As at December 2019, three months before the end of the fiscal year, taxpayers had already paid out more than $392 million to maintain the security crackdown that has been imposed in St James, Hanover, Westmoreland, Clarendon, St Catherine, and in the St Andrew South Police Division.
“The increase per unit for meal is a significant contributing factor to the budget,” said Assistant Commissioner of Police Warren Clarke during a Public Administration and Appropriations Committee (PAAC) meeting at Parliament yesterday.
Approximately $168 million was spent on meals up to December 31 while hotel accommodation cost taxpayers $184 million.

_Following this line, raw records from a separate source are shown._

High expression (1364):
NAPB, MRPL17, GLYR1, TAS1R1, FGFR1, THY1, MFN2, PRRT4, CRTAC1, NOS2, COX4I1, TOR1AIP2, PLPP4, CLK3, PAPSS1, ATP6V0A1, ARRDC5, ILRUN, GTPBP10, TRNP1, AAMP, ELMO1, TNFSF14, RBM17, TCIRG1,
TSLIG3C, KIF5A, DHRS1, MAB21L3, FKBP11, RRP12, ZNF106, SPINDOC, KASH5, GET3, ATP5F1D, SLC16A1, NKAIN1, ITSN1, XPNPEP1, IL23A, PCNP, ITGB5, YTHDF3, KATNBL1, RTN2, MRPL45, NDUFB4, SSR2, NDUFB9,
LIPM, ZBTB25, OMA1, ITPRIPL1, TEX26, NARS1, DTYMK, SYTL4, SDR39U1, DET1, SSTR1, OPA1, LDLRAP1, CFAP36, GMPPA, FANK1, TSPYL4, ANKRD11, GLCCI1, DNAAF11, PTGES3, RARS1, FSTL1, TMCC2, DNAJB8,
PLIN4, XKR6, MPV17L2, ACRBP, PRICKLE3, MRPS5, SDC3, ZNF770, DRG1, MBTD1, ASGR2, SLC4A9, HSPA4L, TMEM80, KRT14, NAB1, SDCBP, NFASC, DNAJC8, GFRA4, STIM1, NDC1, BFAR, STX6, SMS,
SNPH, S100A14, CDK2AP1, GPR143, BEND5, STEAP3, GTPBP2, MAP1B, CFAP68, LIPH, CPLX4, ST6GALNAC4, EMILIN2, BPIFB6, EMC6, LETMD1, CBX4, FEZ2, LINGO4, TIMM10B, WDR41, NOX4, CUL4A, COPS7A, ACO2,
AARSD1, TXNL4A, USP48, MUS81, NDUFA12, MYH10, OSBPL6, CDCP2, OR51I1, COQ10B, NEUROG1, MRPL12, COTL1, HLA-A, CNGA2, PRPF8, LAMA1, CDH23, BRIX1, PDHB, SYNJ1, CRX, SYNJ2, ARHGEF18, TMEM219,
FAM199X, MDK, PGLYRP2, ZMAT5, SLC27A4, SPTLC1, DUSP19, PICALM, C2orf76, GFPT2, PLIN5, GTF2A2, ZNF296, POLK, ADAMTS2, IL20RA, TMEM53, TRAPPC2, DNAJC24, SLC7A2, NEK5, RETSAT, GSDME, IARS2, NUAK1,
PAPLN, PRAM1, ABCC12, RGL2, COPE, C19orf81, EIF4E2, SLC22A12, GTF2F2, ZNF260, PPP1R9B, KLHL24, CABP2, SEMA6D, DMAP1, POLE3, MRPS22, ACTG2, CORO1B, GCLC, PHF23, CADPS, ECT2, ESRRG, BPGM,
RNMT, TARS1, TANGO2, MIEN1, TNRC6A, COL27A1, CFAP221, FBP1, FGF9, ACOXL, MED31, PAFAH1B1, ALOXE3, N4BP2L2, EGLN2, RPS6KB1, ZCCHC2, RIOK2, GPX4, CLTA, AKAP10, ZNF35, SLC28A2, PFN2, ZC3H11D,
PTDSS2, RAB19, INA, DBT, NHP2, ACSL6, BACC1, ELOF1, AP4B1, ZMAT2, MAP3K9, EPPIN-WFDC6, VPS37A, MAP7D2, MRPL20, APOBEC3B, EZH1, FBXL4, FAM76A, CSNK1E, SLC45A1, OR51T1, IDH2, DDT, CARHSP1,
ARHGEF10L, COL12A1, TRMT10C, ESCO2, GRIN2D, TICRR, ERCC4, BANK1, EIF2B4, ARRDC1, NRG4, RABEPK, SYT15, ADAT2, UBR7, TPGS1, GINS4, PARP14, SLC26A11, GPT, MFSD2A, TOPBP1, TNN, AMACR, PRR5,
LSM4, MAPK9, RBBP8, HERC2, VWA5B2, GTF2E2, SOWAHB, STYXL1, TMED4, EIF3A, CISD2, INTS1, MAGEH1, EXOSC7, MACROD1, HOXC10, WDR46, AGFG2, PHLDA2, TAP1, MAP3K4, PAK1, PPEF2, MPST, ATXN10,
EFR3A, CD200R1, EXOC2, GCGR, TMEM242, UPF3B, C19orf53, RIPPLY2, TRIM39, SERINC1, NFX1, ADH7, WWC1, PIK3C2G, LECT2, ODAM, TLE2, PPIH, PTGES3L, IKBIP, BCS1L, SPMIP9, CAPZB, CTHRC1, SCG3,
CDK14, CBR1, DUS1L, TXN2, WDR76, SLC9A7, TIGD3, LUC7L, TOB2, CCL22, FAM228A, NEFL, NTMT1, DHRS11, DEPTOR, IRX2, FBXO31, HMG20B, ZNF2, CD302, STK11IP, SCN1B, ITPKC, BCO1, ZNF750,
SKP1, HIF3A, HSD17B7, PIAS2, PLXNA2, CCDC60, PSCA, CLASP2, CDH7, HAUS8, NAT1, ARHGAP21, MARF1, TASP1, CYP4F8, NUTF2, MANBAL, MPND, MRPS21, TEX55, PRMT2IP, ALG9, ZNF335, MON1B, CD74,
TINF2, PAFAH2, NLRP5, TNNI3, LAMTOR1, ARG1, TMEM50B, PRPF19, SCP2, FAM221A, PRELID3B, CCL21, MTRR, TRIP13, METTL14, SORCS3, LENG1, TPD52L3, ZYX, B3GALT4, VPS37C, FGD6, DCDC2, YEATS2, C3orf38,
RFC3, TOP3B, SOCS2, TMEM143, FLT4, FAM89B, PIN1, NUDT1, EGFL8, PELO, KDM4C, PEX14, CSNK2B, GLP1R, AHNAK, MVB12B, NMUR1, VWA8, GFI1B, THOP1, ZFAND2A, ENOX2, NEK8, ARHGAP17, ATAD2,
HAGHL, OVCH2, TPRG1L, CHD4, DHRS3, XIRP2, SF3B2, PSMC6, RUFY2, ADCY4, GNAT1, DCP2, PLA2G15, GSTM4, DYNC1H1, DDRGK1, PARVG, GPRC5B, ARMCX2, SLC45A3, SLC16A3, FAABTP, ZBTB24, BAX, LRFN3,
MMP9, TNFRSF17, MEP1A, CAVIN3, RCBTB2, GGACT, MATN1, BCL2L2, MAGT1, TMC7, TAFA3, ACER2, LRP3, LPCAT1, LTB4R, SBNO2, ARHGAP24, RPRD2, TMEM38B, SPTAN1, FLYWCH2, TRMT6, VARS1, SLC15A2, FAM167B,
ICAM4, EDN3, LRBA, SPTY2D1, IQCF5, NAA60, CYP11A1, KRT25, RAB8A, CCDC121, SPP1, RBMX2, CCDC66, H2AZ1, RNASE4, PPP2R5B, GLE1, FZR1, CDC42EP1, HAPLN4, STC1, TSFM, KAT2B, CYP1B1, AIF1L,
DEPP1, TUBB3, ABCA7, PDZK1IP1, MARCHF2, SIAH3, RAF1, GLO1, NGDN, NEU2, EIF6, SPEF1, TMCC3, UBE2F, ACSS2, NUDT21, METAP1D, RORC, NRBP1, UCKL1, KCTD15, TTC3, UBE2I, CYTH1, CCDC106,
NUP42, ADAP1, ZNF446, MS4A6A, DDIT4L, HTR3B, DMRT3, SURF2, EBP, DNAJC18, WFDC1, UBE2V1, RPS13, SERPINE1, DDI2, KIAA0513, MORN2, SV2B, CCDC93, ADAM9, ALDOA, FNDC4, TMEM161B, RNF24, SNX11,
HOXA5, PIK3CA, CCRL2, CRP, ILKAP, FTSJ1, CCS, SHROOM1, SLC29A3, ZNF726, DHDH, FABP3, FHIP2A, ZNF263, ADAMTSL3, KCNH5, CASP14, IAPP, CPVL, TATDN1, RTN3, TMEM184B, DCPH1, C1QTNF5, BLMH,
PIK3R3, NIPSNAP3A, SLC39A4, FASLG, SPAG1, SLAMF7, MEPCE, CYB5D1, ETFDH, CELA1, MUC6, LAIR1, PEX6, ADGRG7, CCDC22, TMEM125, TBC1D23, ETAA1, TXNDC9, JADE1, SOX5, LMO1, GPN3, MEDAG, ANXA5,
TAS2R1, PLA2G2C, SLC25A45, NHERF2, ZHX1, RDH14, LY6G6D, DCAF17, UTRN, BCKDK, TUBG2, ACTN4, PTTG1, SERINC3, TBC1D31, BCL2L10, TRIB3, WSCD1, CYGB, MRPS18B, WDR19, FANCC, IDH3B, MZT2A, RASSF2,
CNTNAP1, RIDA, MYH3, ANKRD61, TRIP4, SERPINI2, CDC73, SNX8, SLC7A6OS, FLYWCH1, KYAT1, UNG, AZGP1, ADAT1, FARS2, CEP41, SLC17A2, G3BP1, NAPRT, IL17RD, STARD5, TNK1, LARS2, ATG7, SLC33A1,
TNK2, TADA2A, HAGH, CORO1C, CMC2, CPA1, PAQR8, ZC2HC1C, AKAP14, GNGT2, TBC1D10B, CSRNP1, FBXO32, ISYNA1, GGT1, RASSF6, FNBP4, UCMA, KLF11, METTL21A, UPK1B, PUM3, GOLGA7B, PSTK, ACE2,
KLC2, MME, SFT2D2, INPP5F, MRPS35, USP16, MRPL21, NAA35, OCEL1, FASTKD4, TUFT1, GSDMD, MAP3K13, PTPN23, RBM46, EHD1, INTS9, NDUFB3, LRSAM1, NR6A1, GLS, HOXC8, NFATC2, HOOK3, AMER1,
FGF21, COL14A1, SMAD2, PWWP2B, HAUS4, DCBLD1, MB21D2, FAM162A, CLN6, ZNF800, RAB22A, NHSL1, USP15, RFK, PDGFB, ARMH4, CDKL4, UPK3B, DLL1, ALMS1, NFU1, TGFBR2, ZFP36, PROKR2, FAM149B1,
NELFE, TGM1, GYS1, RHOG, RAB7B, FCHO2, ZWILCH, MAPK6, ADORA3, MTHFD2, ZNF839, NEU1, SOX15, DGKI, CTIF, AGAP1, TOMM20, PRMT6, GPR137, P2RY10, CLPB, TSEN2, COX14, MGAT5, TMEM87B,
TEK, AQR, TMEM207, PAK2, POLD2, MAPRE3, FLNC, ART4, C2, AMPH, TOP1, NDUFV3, KDF1, LMBR1L, HGFAC, CASP8, IL2RA, SUCLG1, BDNF, NFAT5, NOTCH3, NUP214, LLPH, HACL1, SLC38A7,
MOSPD1, MS4A3, QPCT, PRSS23, AP3S1, CDC20, ZC3HC1, CCDC191, STK25, ANKRD49, ZNF511, SH3TC2, ACSM3, ASPN, NOP53, RWDD1, TRIM54, RNF139, BTN1A1, EMP3, OLFM1, EAF2, NANP, KCNC4, RUSC1,
TIMM50, MPLKIP, PINX1, CLIP4, ADAMTSL5, PLEKHF1, YIPF4, SLC34A1, FUCA2, CHRM2, CBX3, CPNE1, ITIH4, INSL5, TAF6L, CREM, PIGQ, SSC4D, NXNL2, NSUN5, AHSG, SYT13, CNN1, TMEM60, PUF60,
COX16, ERO1A, MSANTD3, PPFIA3, COL9A1, CFDP1, SMG9, GALK1, LIPE, PMS1, POU2AF1, MAPK8IP2, SMIM8, CDKAL1, LYSMD1, PSMG2, SLC4A1, KIAA1614, FLNB, AZI2, MYO1C, OSBPL5, GFAP, FGG, LRRC14B,
NAB2, KCNE4, DERA, FAT1, CACNG1, CCN4, EIF3I, FCGR2A, CRIPTO, KCNRG, CARNS1, HLTF, MCM5, GATA6, TRIM68, VPS53, THEM5, KCTD2, EHMT2, DCAF8, DDX27, EMG1, BSPRY, SIPA1L2, HHAT,
OR5I1, KY, XRCC4, ARMCX1, TEX264, ANTXR2, PPM1E, STRC, ISG15, ATP10A, PTGR1, CAMK2D, THRSP, ARHGAP22, UNC119, KRT39, BRI3BP, ATP5PF, TBC1D2, RNF213, GHITM, XXYLT1, DENND1C, ANXA11, MSR1,
LIAS, BMP15, LDHC, DPM3, GMDS, IL11RA, TRDN, CARMIL2, TNFRSF11B, MAPKAP1, HLA-DQA1, ANGPT2, FASTK, FERD3L, CXCL16, ABCG2, MAPK8, MNS1, FPGS, MPPE1, UGT1A3, MARCHF1, CCL19, CYCS, HOXB13,
HSD17B13, SAFB2, PACS2, CCR10, CREB3L1, BCL9L, SLC9A8, PRCC, METTL24, ANLN, LRRN4CL, GPR84, RETREG1, ENPEP, SHISA4, SDS, EIF2S3, BCAN, EXOSC2, VCL, ADI1, ZNF48, PNPLA2, SNTB2, BET1,
KCNQ1, LAP3, LIMS1, GLTP, THOC2, ANAPC4, PLCZ1, AIMP2, SUN3, LEFTY1, ATP10B, LRAT, FBXO44, GABRP, ART5, MTMR10, CFAP410, FIBP, CANT1, MFSD6L, MRGPRX1, FIS1, HCK, PFN4, MAN2A1,
BHLHA9, BUD13, ATP6V0E2, SERPINA6, CASKIN2, CAV1, MTERF1, PPP4C, SOCS5, CYP2E1, ABCD4, LAS1L, PARP9, POFUT4, CIDEA, SEPHS1, DMRT2, MAN2C1, IK, ASPNAT, TCF15, NR1H2, GAS1, RAB13, PARP3,
PSEN2, KGD4, MIA2, CSF2RA, ZFTA, ERICH1, VMA22, VANGL2, PAICS, ZZEF1, DHRS9, PGAP4, ARMH3, ATP6V1F, SNIP1, SALL4, L2HGDH, STON1, SDC4, TMEM140, TARDBP, EIF4A2, WDR5B, CYP3A5, CD8B,
GARS1, CHD2, TFB1M, CPXM2, SLC2A5, SLC3A1, OAS1, SLC29A4, PNPO, LMO2, POLA1, UNC5A, ACOT4, EPB41L5, MAGEA11, TRIR, ZNF346, STAMBPL1, FOXRED2, DOK7, ALDH1L2, ACADS, SPTB, TLR6, SLAMF9,
CHDH, NAP1L2, GTF3C1, TMC1, POU2AF2, MSH2, CLDN6, ZFTRAF1, TTC23L, TRIM50, YTHDF2, CCR9, KLHDC3, BAMBI, LY6E, PTPN20, PRKCI, CYP1A2, YIPF1, TPPP3, ARHGEF2, FHL5, VRK2, SIAH2, SLC25A42,
SYCN, GRM8, NFYC, TIRAP, CARF, MMP11, NDST4, ADRA2C, GLTPD2, FAM178B, ATP2A2, DDB2, FBXO2, ADAMTS1, METTL22, SIRT5, MOGS, TMUB1, SUN5, ZNF507, FES, JCAD, MYL6B, CD209, TMEM37,
ARL5A, DNAJC21, TXNRD2, ATG10, AKAP7, HSF2, APOC4, DBP, SEC16B, PDZK1, GFY, PUSL1, CHIC2, GPN2, STMN4, S100A16, PCGF3, YPEL3, DLX5, IPO4, TMEM132A, DPP8, MSLN, SLC10A3, HSP90AB1,
ACCS, TMPRSS3, RBM12, AVPI1, NUP133, SI, LGSN, CFAP90, SEC31B, SLC51A, SYTL1, ZCCHC7, KLC4, GPR75, TMEM116, AKR1B10, UBL7, IQSEC1, SEMA4B, TRIM29, FTO, CCDC110, NUDT9, HSD3B2, NUBP1,
RAB39A, ATP5F1C, KLRG1, CSRP3, STAT2, CMTM2, CSDC2, ENPP6, ORC1, CDK4, SSH2, RNASEH2A, SYPL1, PTPN14, GLIS1, ACTC1, RGP1, HSPB8, PLSCR1, NSUN2, CDK2, CHCHD10, VILL, EDA2R, CLEC4A,
GSTA3, TANC1, HYCC1, BRWD3, SMURF1, ZFYVE19, COL5A2, RBM48, POMT1, DPPA4, GNAS, RTBDN, CYP24A1, RAB2B, TMEM63A, ZNF595, GUCA1B, ISG20, TIMM10, SERPING1, HSPG2, SDHA, SSRP1, VPS37B, CD248,
CCDC32, APPBP2, EVA1A, FAM168B, SETD7, FOXK2, UBE2T, MAFG, LSM2, CCNO, CLEC4F, RGS6, GRIN3B, ELAVL3, MTF1, OR52H1, SLC7A14, TSHZ1, CUEDC2, SAMD3, MIP, BPIFA2, ENDOD1, TSPAN17, ARHGAP35,
TLE1, PDC, TCP1, ATP6V0A4, KCNJ8, TALDO1, VAX2, C11orf87, AKAP3, DDX39B, APBA1, OPLAH, GOLT1A, BAIAP2L1, RNF182, GDF9, ZGRF1, TMEM147, IDNK, CKAP4, MRPL39, EFHD1, WASHC5, BCAT2, BHLHA15,
UBLCP1, TOM1L2, EIF2AK3, CMTM3, CCNK, SGK2, STRAP, C5orf46, ITIH5, GNGT1, CTSE, UBE2A, KRT71, PGM2, CD226, LTAP1, EIF3J, HSD17B2, RADIL, PAFAH1B2, REXO2, WWC2, SNX20, RAB6B, MAP4K4,
NFIL3, GRHPR, GPX7, TBX2, DACH2, GSS, CCDC6, BCAT1, IVNS1ABP, MPZ, EIF3B, AKT1S1, RNF121, TSTD2, GLUD1, PEX5, MAB21L2, ALS2CL, IDH3G, EFL1, CMKLR2, GTF3C5, BEST2, RSBN1L, PCDHB16,
PLCH2, ADORA1, PDCD11, RAB17, OTOA, MRI1, MTO1, TGDS, PIR, MAPRE1, P3H4, NKAIN4, G6PC2, RBFOX1, SETBP1, LITAF, KATNIP, SLC13A3, B4GALT6, TKFC, DHCR7, CKM, CDK16, FLT3, EMC9,
HDAC9, CD81, GPAA1, TMBIM4, ABRACL, SYAP1, GPX6, AADAT, TEX261, ARSK, VDAC3, SHC3, SARNP, SPATA6, QPRT, PACRGL, CCT8L2, GOLT1B, EFHD2, NXT1, LARGE2, KCNH6, HIP1, KIF12, FOXR2,
FIBIN, CDO1, NOP56, RPS6KA6, NSD2, DCXR, CNDP1, ANO1, RUBCN, RABGEF1, PKIB, VWF, MMP13, GJA3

“From a financial standpoint, we have several deployments from Kingston to the western end to support operations there, and these are specifically specialised operations,” said DeVaughn Colquhoun, director of management accounts at the Ministry of National Security, in defence of the need for hotel accommodations.
The figures do not represent allocations to the Jamaica Defence Force.
CAUTERISE VIOLENCE
But even as questions continue to arise regarding the effectiveness of the SOE, Deputy Police Commissioner Fitz Bailey said that it would be more difficult to curtail crime without the so-called enhanced security measure.
“We have used other things in the past, curfews, but there are limitations,” he said.
“The intention of the SOE is to cauterise violence. It is not necessarily to stop crime. We operate the SOE with all other types of police activities, including investigations,” he noted.
It was revealed that the Enhanced Security Measures legislation that would provide the police with an alternative to SOE powers has been placed on the back burner. Instead, acting chief technical director in the Ministry of National Security Delroy Simpson said that other pieces of legislation have taken priority.
“Certainly, at this point in time, it is not [a priority]. However, it is part of the legislative agenda to come up with that type of legislation,” Simpson said.
A surprised PAAC Chairman Dr Wykeham McNeill said he thought the government had been actively seeking to pass that legislation.
“There was an agreement when the first state of emergency came about where we had indicated that they [the Government] would find and they would get support about amending the legislation so that we could find an in-between because many persons are not comfortable with the state of emergency, but find that there is no alternative,” said McNeill.
The disclosure infuriated Opposition Spokesman on National Security Fitz
Jackson, who believes that the legislation has been too long in coming.
“If national security is the number one challenge that faces the country and you have sought to institute states of emergency, which is the most extreme legal instrument in the security architecture, and over two years you have not sought to advance those pieces of legislation, what else is more important to Jamaica than the security, issue and you have not touched that yet?” he fumed.
Despite SOEs being implemented in seven of 19 police divisions islandwide, Jamaica recorded 1,326 murders in 2019. SOEs have largely suppressed murders and shootings in some zones such as Westmoreland and Hanover, but St James and the St Andrew South Police Division recorded higher homicides in 2019 than the prior year. Violent crime has also spiked in other areas of the country, particular in metro divisions such as Kingston Eastern and Kingston Central.